**Problem requirements**
Print the listing below from its opening line through the line holding "Possible Homo sapiens", both ends included.

**Data to use**
Organism: Homo sapiens

Receptors in cell-cell communication lists:
1. xxx: listed by Kirouac 2010

Ligand: matrix metalloproteinase 10 (MMP10)
kctd12.2 (ZFIN:ZDB-GENE-060117-4)
Organism: Danio rerio
Type: Gene Ontology causal activity model

Annotated activities:
- kctd12.2 acts causally upstream of or within habenula development [mutant phenotype: PMID 21734278]
- kctd12.2 acts causally upstream of or within regulation of dendrite morphogenesis [mutant phenotype: PMID 21734278]
Caption: Cytokinin biosynthetic and catabolic pathways. Enzymes in blue are known and have been identified in kiwifruit; enzymes in grey are unknown and/or not identified in kiwifruit. Modified from [,]. βGLU, β-glucosidase; CK, cytokinin; CK-N-GT, cytokinin N-glucosyltransferase; CKX, cytokinin dehydrogenase; CYP735A, cytokinin hydroxylase; cZ, cis-zeatin; cZR, cZ riboside; cZRM(/D/T)P, cZ nucleotides; DMAPP, dimethylallyl pyrophosphate; DZ, dihydrozeatin; DZR, DZ, riboside; DZRM(/D/T)P, DZ nucleotides; HMGR, 3-hydroxy-3-methylglutaryl-coenzyme A reductase; iP, N6-(Δ2-isopentenyl)adenine; iPR, iP riboside; iPRM(/D/T)P, iP nucleotides; IPT, adenosine phosphate-isopentenyltransferase; MEP, methylerythritol phosphate pathway; LOG, LONELY GUY (cytokinin riboside 5’-monophosphate phosphoribohydrolase); MVA, mevalonate pathway; tRNA, transfer RNA; tZ, trans-zeatin; tZR, tZ riboside; tZRM(/D/T)P, tZ nucleotides; ZOG, zeatin O-glucosyltransferase.
Paper: Phytohormone and Transcriptomic Analysis Reveals Endogenous Cytokinins Affect Kiwifruit Growth under Restricted Carbon Supply. Simona Nardozza, et al. Metabolites. 2020 Jan;10(1):23. PMC7022440, F5
Pathway figure: Cytokinin biosynthetic and catabolic pathways
Pathway figure: Selective Activation of the Wnt-Signaling Pathway as a Novel Therapy for the Treatment of Diabetic Retinopathy and Other Retinal Vascular Diseases
Paper: Selective Activation of the Wnt-Signaling Pathway as a Novel Therapy for the Treatment of Diabetic Retinopathy and Other Retinal Vascular Diseases. Huy Nguyen, et al. Pharmaceutics. 2022 Nov;14(11):2476. PMC9697247, F1
Possible Homo sapiens genes, matched automatically to the figure's text: GSK3B, APC, CTNNB1, LRP5, TSPAN12, RECK
Possible Mus musculus genes, matched automatically to the figure's text: Gsk3b, Apc, Ctnnb1, Lrp5, Tspan12, Wnt7a, Wnt7b, Reck

Caption: (A) WNT/β-catenin signal transduction. (B) Norrin signaling complex. (C) GPR124-RECK-WNT7A/B signaling complex. The drawings are for illustration purpose only, not drawn to scale nor are the epitopes/binding regions precisely mapped.
Organism: Ganoderma lucidum (Ling zhi medicinal fungus) (Bracket fungus)

Sub-pathway: farnesyl diphosphate from geranyl diphosphate and isopentenyl diphosphate
Step 1 of 1: Farnesyl pyrophosphate synthase, gene FPS, UniProt B4YA15, EC 2.5.1.10, 2.5.1.1
  isopentenyl diphosphate + dimethylallyl diphosphate => (2E)-geranyl diphosphate + diphosphate [RHEA:22408]
  isopentenyl diphosphate + (2E)-geranyl diphosphate => (2E,6E)-farnesyl diphosphate + diphosphate [RHEA:19361]
  Cofactors: Mg(2+)
  Function: Farnesyl pyrophosphate synthase; part of the second module of ergosterol biosynthesis pathway that includes the middle steps of the pathway (By similarity). The second module involves the formation of farnesyl diphosphate, which is also an important intermediate in the biosynthesis of ubiquinone, dolichol, heme and prenylated proteins (By similarity). This module also plays a key role in the biosynthesis of triterpenes such as ganoderic acids (GA), a group of highly oxygenated lanostane-type triterpenoids which are well recognized as a main group of unique bioactive compounds in the medicinal mushroom Ganoderma lucidum (PubMed:22203490, PubMed:31253150). Activity by the mevalonate kinase first converts mevalonate into 5-phosphomevalonate (By similarity). 5-phosphomevalonate is then further converted to 5-diphosphomevalonate by the phosphomevalonate kinase (By similarity). The diphosphomevalonate decarboxylase MVD then produces isopentenyl diphosphate (PubMed:22203490). The isopentenyl-diphosphate delta-isomerase then catalyzes the 1,3-allylic rearrangement of the homoallylic substrate isopentenyl (IPP) to its highly electrophilic allylic isomer, dimethylallyl diphosphate (DMAPP) (By similarity). Finally the farnesyl diphosphate synthase FPS catalyzes the sequential condensation of isopentenyl pyrophosphate with dimethylallyl pyrophosphate, and then with the resultant geranylpyrophosphate to the ultimate product farnesyl pyrophosphate (PubMed:18540102, PubMed:31253150).
  Evidence for the pathway: by similarity

Pathway: farnesyl diphosphate biosynthesis (isoprenoid biosynthesis) in Ganoderma lucidum (Ling zhi medicinal fungus) (Bracket fungus).
Organism: Shewanella sp. (strain W3-18-1)

Sub-pathway: isopentenyl diphosphate from 1-deoxy-D-xylulose 5-phosphate
Step 3 of 6: 4-diphosphocytidyl-2-C-methyl-D-erythritol kinase, gene ispE (Sputw3181_3377), UniProt A1RNE4, EC 2.7.1.148
  4-CDP-2-C-methyl-D-erythritol + ATP = 4-CDP-2-C-methyl-D-erythritol 2-phosphate + ADP + H(+) [RHEA:18437]
  Evidence for the pathway: by sequence model
Step 4 of 6: 2-C-methyl-D-erythritol 2,4-cyclodiphosphate synthase, gene ispF (Sputw3181_1258), UniProt A1RHF6, EC 4.6.1.12
  4-CDP-2-C-methyl-D-erythritol 2-phosphate = 2-C-methyl-D-erythritol 2,4-cyclic diphosphate + CMP [RHEA:23864]
  Cofactors: a divalent metal cation
  Evidence for the pathway: by sequence model
Step 5 of 6: 4-hydroxy-3-methylbut-2-en-1-yl diphosphate synthase (flavodoxin), gene ispG (Sputw3181_1355), UniProt A1RHQ3, EC 1.17.7.3
  (2E)-4-hydroxy-3-methylbut-2-enyl diphosphate + oxidized [flavodoxin] + H2O + 2 H(+) = 2-C-methyl-D-erythritol 2,4-cyclic diphosphate + reduced [flavodoxin] [RHEA:43604]
  Cofactors: [4Fe-4S] cluster
  Evidence for the pathway: by sequence model

Pathway: isopentenyl diphosphate biosynthesis via DXP pathway (isoprenoid biosynthesis) in Shewanella sp. (strain W3-18-1).
Pathway: isopentenyl diphosphate biosynthesis via DXP pathway
Organism: Picosynechococcus sp. (strain ATCC 27264 / PCC 7002 / PR-6) (Agmenellum quadruplicatum)

Class: Isoprenoid biosynthesis

Sub-pathway: isopentenyl diphosphate from 1-deoxy-D-xylulose 5-phosphate
Step 3 of 6: 4-diphosphocytidyl-2-C-methyl-D-erythritol kinase, gene ispE (SYNPCC7002_A2416), UniProt B1XK39, EC 2.7.1.148
  4-CDP-2-C-methyl-D-erythritol + ATP = 4-CDP-2-C-methyl-D-erythritol 2-phosphate + ADP + H(+) [RHEA:18437]
  Evidence for the pathway: by sequence model
Step 5 of 6: 4-hydroxy-3-methylbut-2-en-1-yl diphosphate synthase (ferredoxin), gene ispG (SYNPCC7002_A0743), UniProt B1XHZ7, EC 1.17.7.1
  (2E)-4-hydroxy-3-methylbut-2-enyl diphosphate + 2 oxidized [2Fe-2S]-[ferredoxin] + H2O = 2-C-methyl-D-erythritol 2,4-cyclic diphosphate + 2 reduced [2Fe-2S]-[ferredoxin] + H(+) [RHEA:26119]
  Cofactors: [4Fe-4S] cluster
  Function: Converts 2C-methyl-D-erythritol 2,4-cyclodiphosphate (ME-2,4cPP) into 1-hydroxy-2-methyl-2-(E)-butenyl 4-diphosphate.
  Evidence for the pathway: by sequence model
Step 6 of 6: 4-hydroxy-3-methylbut-2-enyl diphosphate reductase, gene ispH (SYNPCC7002_A0517), UniProt B1XPG7, EC 1.17.7.4
  isopentenyl diphosphate + 2 oxidized [2Fe-2S]-[ferredoxin] + H2O = (2E)-4-hydroxy-3-methylbut-2-enyl diphosphate + 2 reduced [2Fe-2S]-[ferredoxin] + 2 H(+) [RHEA:24488]
  dimethylallyl diphosphate + 2 oxidized [2Fe-2S]-[ferredoxin] + H2O = (2E)-4-hydroxy-3-methylbut-2-enyl diphosphate + 2 reduced [2Fe-2S]-[ferredoxin] + 2 H(+) [RHEA:24825]
  Cofactors: [4Fe-4S] cluster
  Evidence for the pathway: by sequence model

**Response below**
Organism: Homo sapiens

Receptors in cell-cell communication lists:
1. xxx: listed by Kirouac 2010

Ligand: matrix metalloproteinase 10 (MMP10)
kctd12.2 (ZFIN:ZDB-GENE-060117-4)
Organism: Danio rerio
Type: Gene Ontology causal activity model

Annotated activities:
- kctd12.2 acts causally upstream of or within habenula development [mutant phenotype: PMID 21734278]
- kctd12.2 acts causally upstream of or within regulation of dendrite morphogenesis [mutant phenotype: PMID 21734278]
Caption: Cytokinin biosynthetic and catabolic pathways. Enzymes in blue are known and have been identified in kiwifruit; enzymes in grey are unknown and/or not identified in kiwifruit. Modified from [,]. βGLU, β-glucosidase; CK, cytokinin; CK-N-GT, cytokinin N-glucosyltransferase; CKX, cytokinin dehydrogenase; CYP735A, cytokinin hydroxylase; cZ, cis-zeatin; cZR, cZ riboside; cZRM(/D/T)P, cZ nucleotides; DMAPP, dimethylallyl pyrophosphate; DZ, dihydrozeatin; DZR, DZ, riboside; DZRM(/D/T)P, DZ nucleotides; HMGR, 3-hydroxy-3-methylglutaryl-coenzyme A reductase; iP, N6-(Δ2-isopentenyl)adenine; iPR, iP riboside; iPRM(/D/T)P, iP nucleotides; IPT, adenosine phosphate-isopentenyltransferase; MEP, methylerythritol phosphate pathway; LOG, LONELY GUY (cytokinin riboside 5’-monophosphate phosphoribohydrolase); MVA, mevalonate pathway; tRNA, transfer RNA; tZ, trans-zeatin; tZR, tZ riboside; tZRM(/D/T)P, tZ nucleotides; ZOG, zeatin O-glucosyltransferase.
Paper: Phytohormone and Transcriptomic Analysis Reveals Endogenous Cytokinins Affect Kiwifruit Growth under Restricted Carbon Supply. Simona Nardozza, et al. Metabolites. 2020 Jan;10(1):23. PMC7022440, F5
Pathway figure: Cytokinin biosynthetic and catabolic pathways
Pathway figure: Selective Activation of the Wnt-Signaling Pathway as a Novel Therapy for the Treatment of Diabetic Retinopathy and Other Retinal Vascular Diseases
Paper: Selective Activation of the Wnt-Signaling Pathway as a Novel Therapy for the Treatment of Diabetic Retinopathy and Other Retinal Vascular Diseases. Huy Nguyen, et al. Pharmaceutics. 2022 Nov;14(11):2476. PMC9697247, F1
Possible Homo sapiens genes, matched automatically to the figure's text: GSK3B, APC, CTNNB1, LRP5, TSPAN12, RECK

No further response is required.